[[ Records for the task open ]]
- Maltose + Maltotriose -> D-Glucose + Maltotetraose in the cytosol. Amylomaltase (maltotriose) (EC 2.4.1.25), encoded by WP_011108155.1.
- H2O + Maltotriose -> D-Glucose + Maltose in the cytosol. Maltodextrin glucosidase (maltotriose) (EC 3.2.1.20), encoded by WP_011108625.1 or WP_011108937.1 or WP_016269243.1.
- N-acetylmuramate 6-phosphate + H2O -> N-Acetyl-D-glucosamine 6-phosphate + D-Lactate in the cytosol. N-acetylmuramate 6-phosphate hydrolase (EC 4.2.1.126), encoded by WP_008760452.1.
- N-Acetyl-D-glucosamine 6-phosphate + H2O -> Acetate + D-Glucosamine 6-phosphate in the cytosol. N-acetylglucosamine-6-phosphate deacetylase (EC 3.5.1.25), encoded by WP_008765558.1 or WP_011108898.1.
- D-Glucosamine 6-phosphate + H2O -> D-Fructose 6-phosphate + Ammonium in the cytosol. Glucosamine-6-phosphate deaminase (EC 3.5.99.6), encoded by WP_008761009.1 or WP_008762537.1 or WP_008766195.1.
- Methanol + NAD+ <-> Formaldehyde + H+ + NADH in the cytosol. Alcohol dehydrogenase (methanol) (EC 1.1.1.244), encoded by WP_011108073.1.
- D-Altronate -> 2-Dehydro-3-deoxy-D-gluconate + H2O in the cytosol. Altronate hydrolase (EC 4.2.1.7), encoded by WP_008763047.1.
- 2-Dehydro-3-deoxy-D-gluconate + ATP -> 2-Dehydro-3-deoxy-D-gluconate 6-phosphate + ADP + H+ in the cytosol. 2-dehydro-3-deoxygluconokinase (EC 2.7.1.178, 2.7.1.45), encoded by WP_008763049.1.
- D Arabinose <-> D-Ribulose in the cytosol. L-fucose isomerase (EC 5.3.1.3), encoded by WP_011107686.1.
- L-Arabinose <-> L-Ribulose in the cytosol. L-arabinose isomerase (EC 5.3.1.4, 5.3.1.5), encoded by WP_008760642.1.
- ATP + L-Ribulose -> ADP + H+ + L-Ribulose 5-phosphate in the cytosol. L-ribulokinase (L-ribulose) (EC 2.7.1.16), encoded by WP_008760641.1.
- L-Ribulose 5-phosphate <-> D-Xylulose 5-phosphate in the cytosol. L-ribulose-phosphate 4-epimerase (EC 5.1.3.4), encoded by WP_008766123.1.
- Cyclic diguanosine monophosphate + H2O -> 5-Phosphoguanylyl(3->5)guanosine + H+ in the cytosol. 3,5-cyclic-nucleotide phosphodiesterase, encoded by WP_008763530.1 or WP_008763641.1 or WP_011107494.1 or WP_011107555.1.
- Cytidine + H2O -> Cytosine + D-Ribose in the cytosol. Cytidine hydrolase (EC 3.2.2.3, 3.2.2.8), encoded by WP_008761954.1.
- ATP + D-Ribose -> ADP + H+ + Alpha-D-Ribose 5-phosphate in the cytosol. Ribokinase (EC 2.7.1.15), encoded by WP_008761960.1 or WP_008762527.1 or WP_011108490.1.
- H2O + Alpha-D-Ribose 5-phosphate -> Phosphate + D-Ribose in the cytosol. Ribose 5-phosphate phosphatase, encoded by WP_008761373.1 or WP_011108784.1.
- ATP + Deoxyribose -> 2-Deoxy-D-ribose 5-phosphate + ADP + H+ in the cytosol. Deoxyribokinase (EC 2.7.1.15), encoded by WP_008761960.1 or WP_008762527.1 or WP_011108490.1.
- 2-Deoxy-D-ribose 5-phosphate -> Acetaldehyde + Glyceraldehyde 3-phosphate in the cytosol. Deoxyribose-phosphate aldolase (EC 4.1.2.4), encoded by WP_008762870.1 or WP_008764575.1.
- Acetaldehyde + H2O + NADP+ -> Acetate + 2 H+ + NADPH in the cytosol. Aldehyde dehydrogenase (acetaldehyde, NADP) (EC 1.2.1.-, 1.2.1.4, 1.2.1.5), encoded by WP_008763097.1.
modelSCE_EST (edkerk/pcSecYeastSpecies): Reactions with no subsystem (part 89 of 132)
Organism: Saccharomyces cerevisiae S288C
21264 reactions and 874 genes.

17786. Biding of YPL096C_A-SRPC-SRC to the translocator SEC61C SRCPC and SRC dissociation (YPL096C_A_co_translation_TC_sec_SEC61C_complex)
   2 H2O + 2 GTP + YPL096C_A_translocate_2 -> H+ + 2 phosphate + 2 GDP + YPL096C_A_translocate_3  (cytoplasm)

17787. Biding of YPL096C_A-SRPC-SRC to the translocator SEC61C alternative SRCPC and SRC dissociation (YPL096C_A_co_translation_TC_sec_SSH1C_complex)
   2 H2O + 2 GTP + YPL096C_A_translocate_2 -> H+ + 2 phosphate + 2 GDP + YPL096C_A_translocate_3  (cytoplasm)

17788. YPL110C folding into c (YPL110C_folding_c)
   YPL110C_peptide -> YPL110C_folding  (cytoplasm)

17789. YPL110C Misfolding (YPL110C_misfold_c)
   YPL110C_folding -> YPL110C_misfolding  (cytoplasm)

17790. YPL110C Misfolding (YPL110C_degradation_misfolding_c)
   YPL110C_misfolding -> YPL110C_subunit  (cytoplasm)

17791. r_YPL110C_subunit_degradation
   1589 H2O + 1589 ATP + YPL110C_subunit -> 1589 H+ + 1589 phosphate + 82 L-glutamate + 24 L-methionine + 74 L-alanine + 35 L-glutamine + 1589 ADP + 73 L-aspartate + 58 L-glycine + 55 L-arginine + 88 L-asparagine + 102 L-serine + 14 L-cysteine + 37 L-histidine + 88 L-isoleucine + 44 L-proline + 64 L-threonine + 13 L-tryptophan + 33 L-tyrosine + 136 L-leucine + 87 L-lysine + 47 L-phenylalanine + 70 L-valine  (cytoplasm)

17792. YPL117C folding into c (YPL117C_folding_c)
   YPL117C_peptide -> YPL117C_folding  (cytoplasm)

17793. YPL117C Misfolding (YPL117C_misfold_c)
   YPL117C_folding -> YPL117C_misfolding  (cytoplasm)

17794. YPL117C Misfolding (YPL117C_degradation_misfolding_c)
   YPL117C_misfolding -> YPL117C_subunit  (cytoplasm)

17795. r_YPL117C_subunit_degradation
   374 H2O + 374 ATP + YPL117C_subunit -> 374 H+ + 374 phosphate + 28 L-glutamate + 8 L-methionine + 13 L-alanine + 10 L-glutamine + 374 ADP + 21 L-aspartate + 13 L-glycine + 10 L-arginine + 22 L-asparagine + 14 L-serine + 7 L-cysteine + 10 L-histidine + 20 L-isoleucine + 14 L-proline + 16 L-threonine + 7 L-tryptophan + 6 L-tyrosine + 26 L-leucine + 19 L-lysine + 14 L-phenylalanine + 11 L-valine  (cytoplasm)

17796. YPL147W_Post_translation_PSTA_sec_RAC_complex
   YPL147W_peptide -> YPL147W_translocate_1  (cytoplasm)

17797. YPL147W_Post_translation_PSTA_sec_Ssa1_Ydj1_Snl1_complex
   H2O + ATP + YPL147W_translocate_1 -> H+ + phosphate + ADP + YPL147W_translocate_2  (cytoplasm)

17798. YPL147W_Post_translation_PSTA_sec_SEC61SEC63C_complex
   YPL147W_translocate_2 -> YPL147W_translocate_3  (cytoplasm)

17799. YPL147W_ERNG_NG_OSTC_complex ER N-glycosylation (YPL147W_ERNG_NG_sec_OSTC_complex)
   3 Glucose(3)Mannose(9)GlucoseNAc(2)-PP-dolichol + YPL147W -> 3 dolichyl phosphate + YPL147W_G3M9  (endoplasmic reticulum)

17800. YPL147W_ERNG_FLI_NG_Cwh41p_complex ER Glycan trimming I (YPL147W_ERNG_FLI_NG_sec_Cwh41p_complex)
   3 H2O + YPL147W_G3M9 -> 3 D-glucose + YPL147W_G2M9  (endoplasmic reticulum)

17801. YPL147W_ERNG_FLII_NG_Rot2p_complex ER Glycan trimming II (YPL147W_ERNG_FLII_NG_sec_Rot2p_complex)
   3 H2O + YPL147W_G2M9 -> 3 D-glucose + YPL147W_G1M9  (endoplasmic reticulum)

17802. YPL147W_ERNG_FLIII_NG_Rot2p_complex ER Glycan trimming III (YPL147W_ERNG_FLIII_NG_sec_Rot2p_complex)
   3 H2O + YPL147W_G1M9 -> 3 D-glucose + YPL147W_M9  (endoplasmic reticulum)

17803. YPL147W_ERNG_FLIV_NG_Mns1p_complex ER demanosylation I (YPL147W_ERNG_FLIV_NG_sec_Mns1p_complex)
   3 H2O + YPL147W_M9 -> 3 D-mannose + YPL147W_M8  (endoplasmic reticulum)

17804. YPL147W_M8_COPII_TransM_ERGL1B_sec_Sec12p_Sar1p_Sec23p_Sec24p_Bet1p_Bos1p_complex Pre budding complex forming for soluble proteins (YPL147W_COPII_TransM_ERGL1B_sec_Sec12p_Sar1p_Sec23p_Sec24p_Bet1p_Bos1p_complex)
   H2O + GTP + YPL147W_M8 -> H+ + phosphate + GDP + YPL147W_M8_COP_coated  (endoplasmic reticulum)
[[ Records for the task closed ]]
Take the entries above and return only the lines from the one with "- H2O + Alpha-D-Ribose" to the one with "- ATP + Deoxyribose", both included, unchanged.

- H2O + Alpha-D-Ribose 5-phosphate -> Phosphate + D-Ribose in the cytosol. Ribose 5-phosphate phosphatase, encoded by WP_008761373.1 or WP_011108784.1.
- ATP + Deoxyribose -> 2-Deoxy-D-ribose 5-phosphate + ADP + H+ in the cytosol. Deoxyribokinase (EC 2.7.1.15), encoded by WP_008761960.1 or WP_008762527.1 or WP_011108490.1.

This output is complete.